:: WORK INSTRUCTIONS ::
Once you find the line with "Organism: an organism" in the data that follows, repeat it and every line after it exactly, through the line with "- Fumarate + H2O".
Top of SUPPLIED INFORMATION
SRR9274896.asm1 (Gibbons-Lab/2021_microbiome_course_data): Citric Acid Cycle
Organism: an organism or community that the file does not name
16 reactions and 20 genes.
The model file names no subsystems; reactions are grouped by the subsystem or pathway that their identifiers have in BiGG, VMH, KEGG or MetaCyc.

- Coenzyme A + S Succinyldihydrolipoamide => Dihydrolipoamide + Succinyl-CoA in the cytosol. Oxoglutarate dehydrogenase (dihydrolipoamide S-succinyltransferase) (EC 2.3.1.61), encoded by k141_163_2. MetaNetX MNXR95656.
- ATP + Coenzyme A + Succinate <=> ADP + Phosphate + Succinyl-CoA in the cytosol. Succinyl-CoA synthetase (ADP-forming) (EC 6.2.1.5), encoded by k141_678_14 or (k141_609_8 and k141_609_9). Rhea 17661, 17662; KEGG R00405; MetaNetX MNXR104635.
- Flavin adenine dinucleotide reduced + Fumarate => Flavin adenine dinucleotide oxidized + Succinate in the cytosol. FRD (EC 1.3.5.1), encoded by k141_678_9. Rhea 30343, 30344; KEGG R00408; MetaNetX MNXR99636.
- Fumarate + Menaquinol 8 => Menaquinone 8 + Succinate in the cytosol. Fumarate reductase, encoded by k141_678_9. Rhea 29215, 29216; MetaNetX MNXR99637.
- 2-Demethylmenaquinol 8 + Fumarate => 2-Demethylmenaquinone 8 + Succinate in the cytosol. Fumarate reductase (EC 1.3.99.1), encoded by k141_678_9. MetaNetX MNXR99639.
- Fumarate + H2O <=> L-Malate in the cytosol. Fumarase (EC 4.2.1.2), encoded by k141_469_6 or k141_591_8. Rhea 12460, 12461; KEGG R01082; MetaNetX MNXR99705.
- L-Malate + Nicotinamide adenine dinucleotide <=> H+ + Nicotinamide adenine dinucleotide - reduced + Oxaloacetate in the cytosol. Malate dehydrogenase (EC 1.1.1.299, 1.1.1.37), encoded by k141_1246_1. Rhea 21432, 21433; KEGG R00342; MetaNetX MNXR101439.
- Acetyl-CoA + H2O + Oxaloacetate => Citrate + Coenzyme A + H+ in the cytosol. Citrate synthase (EC 2.3.3.1, 2.3.3.16, 2.3.3.3), encoded by k141_1170_1. Rhea 16845, 16846; KEGG R00351; MetaNetX MNXR96920.
- Citrate <=> Isocitrate in the cytosol. Aconitate hydratase (EC 4.2.1.3), encoded by k141_85_3 or (k141_934_3 and k141_934_4). Rhea 10336, 10337; KEGG R01324; MetaNetX MNXR95384.
- Cis-Aconitate + H2O <=> Isocitrate in the cytosol. Aconitase (half-reaction B, Isocitrate hydro-lyase) (EC 4.2.1.3), encoded by k141_85_3. Rhea 22144, 22145; KEGG R01900; MetaNetX MNXR95387.
- Isocitrate + Nicotinamide adenine dinucleotide phosphate <=> 2-Oxoglutarate + CO2 + Nicotinamide adenine dinucleotide phosphate - reduced in the cytosol. Isocitrate dehydrogenase (NADP) (EC 1.1.1.42), encoded by k141_85_2. Rhea 19629, 19630; KEGG R00267; MetaNetX MNXR100781.
- 2-Oxoglutarate + Coenzyme A + Nicotinamide adenine dinucleotide => CO2 + Nicotinamide adenine dinucleotide - reduced + Succinyl-CoA in the cytosol. 2-Oxogluterate dehydrogenase (EC 1.2.1.52, 1.2.4.2, 1.8.1.4, 2.3.1.61), encoded by k141_380_3 or k141_678_11 or (k141_163_2 and k141_678_11). Rhea 27786, 27787; KEGG R08549; MetaNetX MNXR95655.
- 2-Oxoglutarate + Coenzyme A + 2 Oxidized ferredoxin => CO2 + 2 Reduced ferredoxin + H+ + Succinyl-CoA in the cytosol. MNXR84838, encoded by k141_1632_13 and k141_1632_14.
- 2-Oxoglutarate + H+ => CO2 + Succinic semialdehyde in the cytosol. 2 oxoglutarate decarboxylase (EC 4.1.1.71), encoded by k141_1350_12 or k141_729_4. Rhea 10524, 10525; KEGG R00272; MetaNetX MNXR102243.
- Citrate <=> Cis-Aconitate + H2O in the cytosol. Aconitase (half-reaction A, Citrate hydro-lyase) (EC 4.2.1.3), encoded by k141_85_3. Rhea 10228, 10229; KEGG R01325; MetaNetX MNXR95386.
- Flavin adenine dinucleotide reduced + Fumarate => Flavin adenine dinucleotide oxidized + Succinate in the cytosol. Succinate dehydrogenase (EC 1.3.5.1), encoded by k141_457_10 or k141_678_9. Rhea 30343, 30344; KEGG R00408; MetaNetX MNXR99636.

Genes: k141_85_3, k141_934_3, k141_934_4, k141_380_3, k141_678_11, k141_163_2, k141_1170_1, k141_678_9, k141_469_6, k141_591_8, k141_85_2, k141_1632_13, k141_1632_14, k141_1246_1, k141_1350_12, k141_729_4, k141_457_10, k141_678_14, k141_609_8, k141_609_9
D-Fructose <=> D-Fructose 6-phosphate. ATP + D-Fructose <=> ADP + D-Fructose 6-phosphate (R00760, EC 2.7.1.1, 2.7.1.4). Catalysed by hexokinase: FDN13_08350; fructokinase: FDN13_04240, FDN13_12190.
D-Fructose 1-phosphate <=> Glycerone phosphate. D-Fructose 1-phosphate <=> Glycerone phosphate + D-Glyceraldehyde (R02568, EC 4.1.2.13). Catalysed by fructose-bisphosphate aldolase, class II: fba.
D-Fructose 1-phosphate <=> D-Fructose 1,6-bisphosphate. ATP + D-Fructose 1-phosphate <=> ADP + D-Fructose 1,6-bisphosphate (R13203, EC 2.7.1.56). Catalysed by 1-phosphofructokinase: pfkB (FDN13_03865), pfkB (FDN13_12260).
D-Mannose <=> D-Mannose 6-phosphate. Protein N(pi)-phospho-L-histidine + D-Mannose <=> Protein histidine + D-Mannose 6-phosphate (R02630, EC 2.7.1.191). Catalysed by mannose PTS system EIIA component: FDN13_09795; mannose PTS system EIIAB component: FDN13_09800.
D-Fructose <=> D-Fructose 1-phosphate. Protein N(pi)-phospho-L-histidine + D-Fructose <=> Protein histidine + D-Fructose 1-phosphate (R03232, EC 2.7.1.202). Catalysed by fructose PTS system EIIA component: FDN13_03605, FDN13_05155; fructose PTS system EIIBC or EIIC component: FDN13_12270.
beta-D-Glucose <=> beta-D-Glucose 6-phosphate. ATP + beta-D-Glucose <=> ADP + beta-D-Glucose 6-phosphate (R01600, EC 2.7.1.1, 2.7.1.2). Catalysed by hexokinase: FDN13_08350; glucokinase: FDN13_10590.
alpha-D-Glucose 6-phosphate <=> alpha-D-Glucose. Protein N(pi)-phospho-L-histidine + D-Glucose <=> Protein histidine + alpha-D-Glucose 6-phosphate (R02738, EC 2.7.1.199). Catalysed by sugar PTS system EIIA component: FDN13_03470, FDN13_11780; glucose PTS system EIICBA or EIICB component: FDN13_03475, FDN13_04985.
CTP <=> CMP. CTP + H2O <=> CMP + Diphosphate (R00515, EC 3.6.1.-). Catalysed by nucleoside triphosphate pyrophosphatase: FDN13_01600.
CMP <=> Cytidine. CMP + H2O <=> Cytidine + Orthophosphate (R00511, EC 3.1.3.5). Catalysed by 5'/3'-nucleotidase: surE; 2',3'-cyclic-nucleotide 2'-phosphodiesterase / 3'-nucleotidase / 5'-nucleotidase: FDN13_04445.
Cytidine <=> Uridine. Cytidine + H2O <=> Uridine + Ammonia (R01878, EC 3.5.4.5). Catalysed by cytidine deaminase: FDN13_01080.
Uracil <=> Pseudouridine 5'-phosphate. Uracil + D-Ribose 5-phosphate <=> Pseudouridine 5'-phosphate + H2O (R01055, EC 4.2.1.70). Catalysed by pseudouridylate synthase: FDN13_11840.
Cytidine <=> Cytosine. Cytidine + Orthophosphate <=> Cytosine + alpha-D-Ribose 1-phosphate (R02296, EC 2.4.2.2). Catalysed by pyrimidine-nucleoside phosphorylase: FDN13_02575.
CMP <=> Cytidine. ATP + Cytidine <=> ADP + CMP (R00513, EC 2.7.1.48). Catalysed by uridine kinase: FDN13_02835, FDN13_13405.
CMP <=> Cytidine. UTP + Cytidine <=> UDP + CMP (R00516). Catalysed by uridine kinase: FDN13_02835, FDN13_13405.
CMP <=> Cytidine. GTP + Cytidine <=> GDP + CMP (R00517, EC 2.7.1.48). Catalysed by uridine kinase: FDN13_02835, FDN13_13405.
CMP <=> Cytidine. dATP + Cytidine <=> dADP + CMP (R01548). Catalysed by uridine kinase: FDN13_02835, FDN13_13405.
CMP <=> Cytidine. dGTP + Cytidine <=> dGDP + CMP (R02091). Catalysed by uridine kinase: FDN13_02835, FDN13_13405.
CMP <=> Cytidine. dCTP + Cytidine <=> dCDP + CMP (R02371). Catalysed by uridine kinase: FDN13_02835, FDN13_13405.
CMP <=> Cytidine. dUTP + Cytidine <=> dUDP + CMP (R02372). Catalysed by uridine kinase: FDN13_02835, FDN13_13405.
CDP <=> CMP. ATP + CMP <=> ADP + CDP (R00512, EC 2.7.4.25). Catalysed by CMP/dCMP kinase: FDN13_02285.
dUDP <=> dUMP. ATP + dUMP <=> ADP + dUDP (R02098, EC 2.7.4.9). Catalysed by dTMP kinase: FDN13_06970.
dUMP <=> dCMP. dCMP + H2O <=> dUMP + Ammonia (R01663, EC 3.5.4.12). Catalysed by dCMP deaminase: FDN13_06475.
dUTP <=> UTP. UTP + Formate <=> dUTP + CO2 + H2O (R11635, EC 1.1.98.6). Catalysed by ribonucleoside-triphosphate reductase (formate): nrdD.
CTP <=> dCTP. CTP + Formate <=> dCTP + CO2 + H2O (R11636, EC 1.1.98.6). Catalysed by ribonucleoside-triphosphate reductase (formate): nrdD.
(S)-5-Amino-3-oxohexanoic acid <=> L-3-Aminobutyryl-CoA. (S)-5-Amino-3-oxohexanoic acid + Acetyl-CoA <=> L-3-Aminobutyryl-CoA + Acetoacetate (R10564, EC 2.3.1.247). Catalysed by 3-keto-5-aminohexanoate cleavage enzyme: FDN13_06065, FDN13_09320.
5-Aminopentanoate <=> D-Proline (R02825, EC 1.21.4.1, 1.4.1.12). Catalysed by D-proline reductase (dithiol) PrdA: prdA (FDN13_14090); D-proline reductase (dithiol) PrdB: prdB (FDN13_14100); 2,4-diaminopentanoate dehydrogenase: FDN13_03020.
(2R,5S)-2,5-Diaminohexanoate <=> 2-Amino-5-oxohexanoate. (2R,5S)-2,5-Diaminohexanoate + H2O + NAD+ <=> 2-Amino-5-oxohexanoate + Ammonia + NADH + H+ (R04687, EC 1.4.1.12). Catalysed by 2,4-diaminopentanoate dehydrogenase: FDN13_03020.
(2R,5S)-2,5-Diaminohexanoate <=> 2-Amino-5-oxohexanoate. (2R,5S)-2,5-Diaminohexanoate + H2O + NADP+ <=> 2-Amino-5-oxohexanoate + Ammonia + NADPH + H+ (R04688, EC 1.4.1.12). Catalysed by 2,4-diaminopentanoate dehydrogenase: FDN13_03020.
L-Serine <=> Dehydroalanine. L-Serine <=> Dehydroalanine + H2O (R00590, EC 4.3.1.17). Catalysed by L-serine dehydratase: sdaAB, sdaAA.
L-Serine <=> 5,10-Methylenetetrahydromethanopterin. L-Serine + 5,6,7,8-Tetrahydromethanopterin <=> 5,10-Methylenetetrahydromethanopterin + Glycine + H2O (R09099, EC 2.1.2.1). Catalysed by glycine hydroxymethyltransferase: FDN13_03110.
D-Glycerate <=> 2-Hydroxy-3-oxopropanoate. D-Glycerate + NAD+ <=> 2-Hydroxy-3-oxopropanoate + NADH + H+ (R01745, EC 1.1.1.60). Catalysed by 2-hydroxy-3-oxopropionate reductase: FDN13_12765.
D-Glycerate <=> 2-Hydroxy-3-oxopropanoate. D-Glycerate + NADP+ <=> 2-Hydroxy-3-oxopropanoate + NADPH + H+ (R01747, EC 1.1.1.60). Catalysed by 2-hydroxy-3-oxopropionate reductase: FDN13_12765.
Chitobiose <=> N-Acetyl-D-glucosamine. Chitobiose + H2O <=> 2 N-Acetyl-D-glucosamine (R00022, EC 3.2.1.52). Catalysed by beta-N-acetylhexosaminidase: FDN13_08140.
Hydroxyproline <=> L-1-Pyrroline-3-hydroxy-5-carboxylate. Hydroxyproline + NAD+ <=> L-1-Pyrroline-3-hydroxy-5-carboxylate + NADH + H+ (R03291, EC 1.5.1.2). Catalysed by pyrroline-5-carboxylate reductase: proC.
Hydroxyproline <=> L-1-Pyrroline-3-hydroxy-5-carboxylate. Hydroxyproline + NADP+ <=> L-1-Pyrroline-3-hydroxy-5-carboxylate + NADPH + H+ (R03293, EC 1.5.1.2). Catalysed by pyrroline-5-carboxylate reductase: proC.
L-Proline <=> D-Proline (R01255, EC 5.1.1.4). Catalysed by proline racemase: FDN13_14115.
alpha-D-Ribose 1-phosphate <=> D-Ribose 5-phosphate (R01057, EC 5.4.2.2, 5.4.2.7). Catalysed by phosphoglucomutase: FDN13_03810; phosphopentomutase: FDN13_02590.
UMP <=> UTP. UTP + H2O <=> UMP + Diphosphate (R00662, EC 3.6.1.-). Catalysed by nucleoside triphosphate pyrophosphatase: FDN13_01600.
UMP <=> Uridine. UMP + H2O <=> Uridine + Orthophosphate (R00963, EC 3.1.3.5). Catalysed by 5'/3'-nucleotidase: surE; 2',3'-cyclic-nucleotide 2'-phosphodiesterase / 3'-nucleotidase / 5'-nucleotidase: FDN13_04445.
UMP <=> Uracil. UMP + Diphosphate <=> Uracil + 5-Phospho-alpha-D-ribose 1-diphosphate (R00966, EC 2.4.2.9). Catalysed by uracil phosphoribosyltransferase: FDN13_06480; pyrimidine operon attenuation protein / uracil phosphoribosyltransferase: pyrR (FDN13_01930).
UMP <=> Uridine. UTP + Uridine <=> UDP + UMP (R00967). Catalysed by uridine kinase: FDN13_02835, FDN13_13405.
UMP <=> Uridine. GTP + Uridine <=> GDP + UMP (R00968, EC 2.7.1.48). Catalysed by uridine kinase: FDN13_02835, FDN13_13405.
UMP <=> Uridine. ITP + Uridine <=> IDP + UMP (R00970). Catalysed by uridine kinase: FDN13_02835, FDN13_13405.
UMP <=> Uridine. dGTP + Uridine <=> dGDP + UMP (R01880). Catalysed by uridine kinase: FDN13_02835, FDN13_13405.
UMP <=> Uridine. dTTP + Uridine <=> dTDP + UMP (R02097). Catalysed by uridine kinase: FDN13_02835, FDN13_13405.
UMP <=> Uridine. dCTP + Uridine <=> dCDP + UMP (R02327). Catalysed by uridine kinase: FDN13_02835, FDN13_13405.
UMP <=> Uridine. dUTP + Uridine <=> dUDP + UMP (R02332). Catalysed by uridine kinase: FDN13_02835, FDN13_13405.
Thiamin diphosphate <=> Thiamin monophosphate. Thiamin diphosphate + H2O <=> Thiamin monophosphate + Orthophosphate (R00615, EC 3.6.1.-). Catalysed by ribosome biogenesis GTPase / thiamine phosphate phosphatase: rsgA.
Thiamin diphosphate <=> Thiamin triphosphate. Thiamin diphosphate + ADP <=> Thiamin triphosphate + AMP (R11319, EC 2.7.4.3). Catalysed by adenylate kinase: FDN13_09185.
1-Phosphatidyl-D-myo-inositol <=> Inositol 1-phosphate. 1-Phosphatidyl-D-myo-inositol + H2O <=> Inositol 1-phosphate + 1,2-Diacyl-sn-glycerol (R03332, EC 3.1.4.3). Catalysed by phospholipase C: FDN13_04415.
myo-Inositol <=> 2,4,6/3,5-Pentahydroxycyclohexanone. myo-Inositol + NAD+ <=> 2,4,6/3,5-Pentahydroxycyclohexanone + NADH + H+ (R01183, EC 1.1.1.18). Catalysed by myo-inositol 2-dehydrogenase / D-chiro-inositol 1-dehydrogenase: iolG (FDN13_09930).
2,4,6/3,5-Pentahydroxycyclohexanone <=> 3D-3,5/4-Trihydroxycyclohexane-1,2-dione. 2,4,6/3,5-Pentahydroxycyclohexanone <=> 3D-3,5/4-Trihydroxycyclohexane-1,2-dione + H2O (R02782, EC 4.2.1.44). Catalysed by inosose dehydratase: iolE (FDN13_09925).
3D-3,5/4-Trihydroxycyclohexane-1,2-dione <=> 5-Deoxy-D-glucuronate. 3D-3,5/4-Trihydroxycyclohexane-1,2-dione + H2O <=> 5-Deoxy-D-glucuronate (R08603, EC 3.7.1.22). Catalysed by 3D-(3,5/4)-trihydroxycyclohexane-1,2-dione acylhydrolase (decyclizing): iolD (FDN13_09920).
5-Deoxy-D-glucuronate <=> 2-Deoxy-5-keto-D-gluconic acid (R08503, EC 5.3.1.30). Catalysed by 5-deoxy-glucuronate isomerase: FDN13_09915.
meso-2,6-Diaminoheptanedioate <=> UDP-N-acetylmuramoyl-L-alanyl-gamma-D-glutamyl-meso-2,6-diaminopimelate. ATP + UDP-N-acetylmuramoyl-L-alanyl-D-glutamate + meso-2,6-Diaminoheptanedioate <=> ADP + Orthophosphate + UDP-N-acetylmuramoyl-L-alanyl-gamma-D-glutamyl-meso-2,6-diaminopimelate (R02788, EC 6.3.2.13). Catalysed by UDP-N-acetylmuramoyl-L-alanyl-D-glutamate--2,6-diaminopimelate ligase: FDN13_02110.
UDP-N-acetylmuramoyl-L-alanyl-gamma-D-glutamyl-meso-2,6-diaminopimelate <=> UDP-N-acetylmuramoyl-L-alanyl-D-glutamyl-6-carboxy-L-lysyl-D-alanyl-D-alanine. ATP + UDP-N-acetylmuramoyl-L-alanyl-gamma-D-glutamyl-meso-2,6-diaminopimelate + D-Alanyl-D-alanine <=> ADP + Orthophosphate + UDP-N-acetylmuramoyl-L-alanyl-D-glutamyl-6-carboxy-L-lysyl-D-alanyl-D-alanine (R04617, EC 6.3.2.10). Catalysed by UDP-N-acetylmuramoyl-tripeptide--D-alanyl-D-alanine ligase: FDN13_13220.
UDP-N-acetylmuramoyl-L-alanyl-D-glutamyl-6-carboxy-L-lysyl-D-alanyl-D-alanine <=> Undecaprenyl-diphospho-N-acetylmuramoyl-L-alanyl-D-glutamyl-meso-2,6-diaminopimeloyl-D-alanyl-D-alanine. UDP-N-acetylmuramoyl-L-alanyl-D-glutamyl-6-carboxy-L-lysyl-D-alanyl-D-alanine + di-trans,poly-cis-Undecaprenyl phosphate <=> UMP + Undecaprenyl-diphospho-N-acetylmuramoyl-L-alanyl-D-glutamyl-meso-2,6-diaminopimeloyl-D-alanyl-D-alanine (R05630, EC 2.7.8.13). Catalysed by phospho-N-acetylmuramoyl-pentapeptide-transferase: FDN13_02105.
Bottom of SUPPLIED INFORMATION
:: RESULT FOR THIS EXERCISE ::
Organism: an organism or community that the file does not name
16 reactions and 20 genes.
The model file names no subsystems; reactions are grouped by the subsystem or pathway that their identifiers have in BiGG, VMH, KEGG or MetaCyc.

- Coenzyme A + S Succinyldihydrolipoamide => Dihydrolipoamide + Succinyl-CoA in the cytosol. Oxoglutarate dehydrogenase (dihydrolipoamide S-succinyltransferase) (EC 2.3.1.61), encoded by k141_163_2. MetaNetX MNXR95656.
- ATP + Coenzyme A + Succinate <=> ADP + Phosphate + Succinyl-CoA in the cytosol. Succinyl-CoA synthetase (ADP-forming) (EC 6.2.1.5), encoded by k141_678_14 or (k141_609_8 and k141_609_9). Rhea 17661, 17662; KEGG R00405; MetaNetX MNXR104635.
- Flavin adenine dinucleotide reduced + Fumarate => Flavin adenine dinucleotide oxidized + Succinate in the cytosol. FRD (EC 1.3.5.1), encoded by k141_678_9. Rhea 30343, 30344; KEGG R00408; MetaNetX MNXR99636.
- Fumarate + Menaquinol 8 => Menaquinone 8 + Succinate in the cytosol. Fumarate reductase, encoded by k141_678_9. Rhea 29215, 29216; MetaNetX MNXR99637.
- 2-Demethylmenaquinol 8 + Fumarate => 2-Demethylmenaquinone 8 + Succinate in the cytosol. Fumarate reductase (EC 1.3.99.1), encoded by k141_678_9. MetaNetX MNXR99639.
- Fumarate + H2O <=> L-Malate in the cytosol. Fumarase (EC 4.2.1.2), encoded by k141_469_6 or k141_591_8. Rhea 12460, 12461; KEGG R01082; MetaNetX MNXR99705.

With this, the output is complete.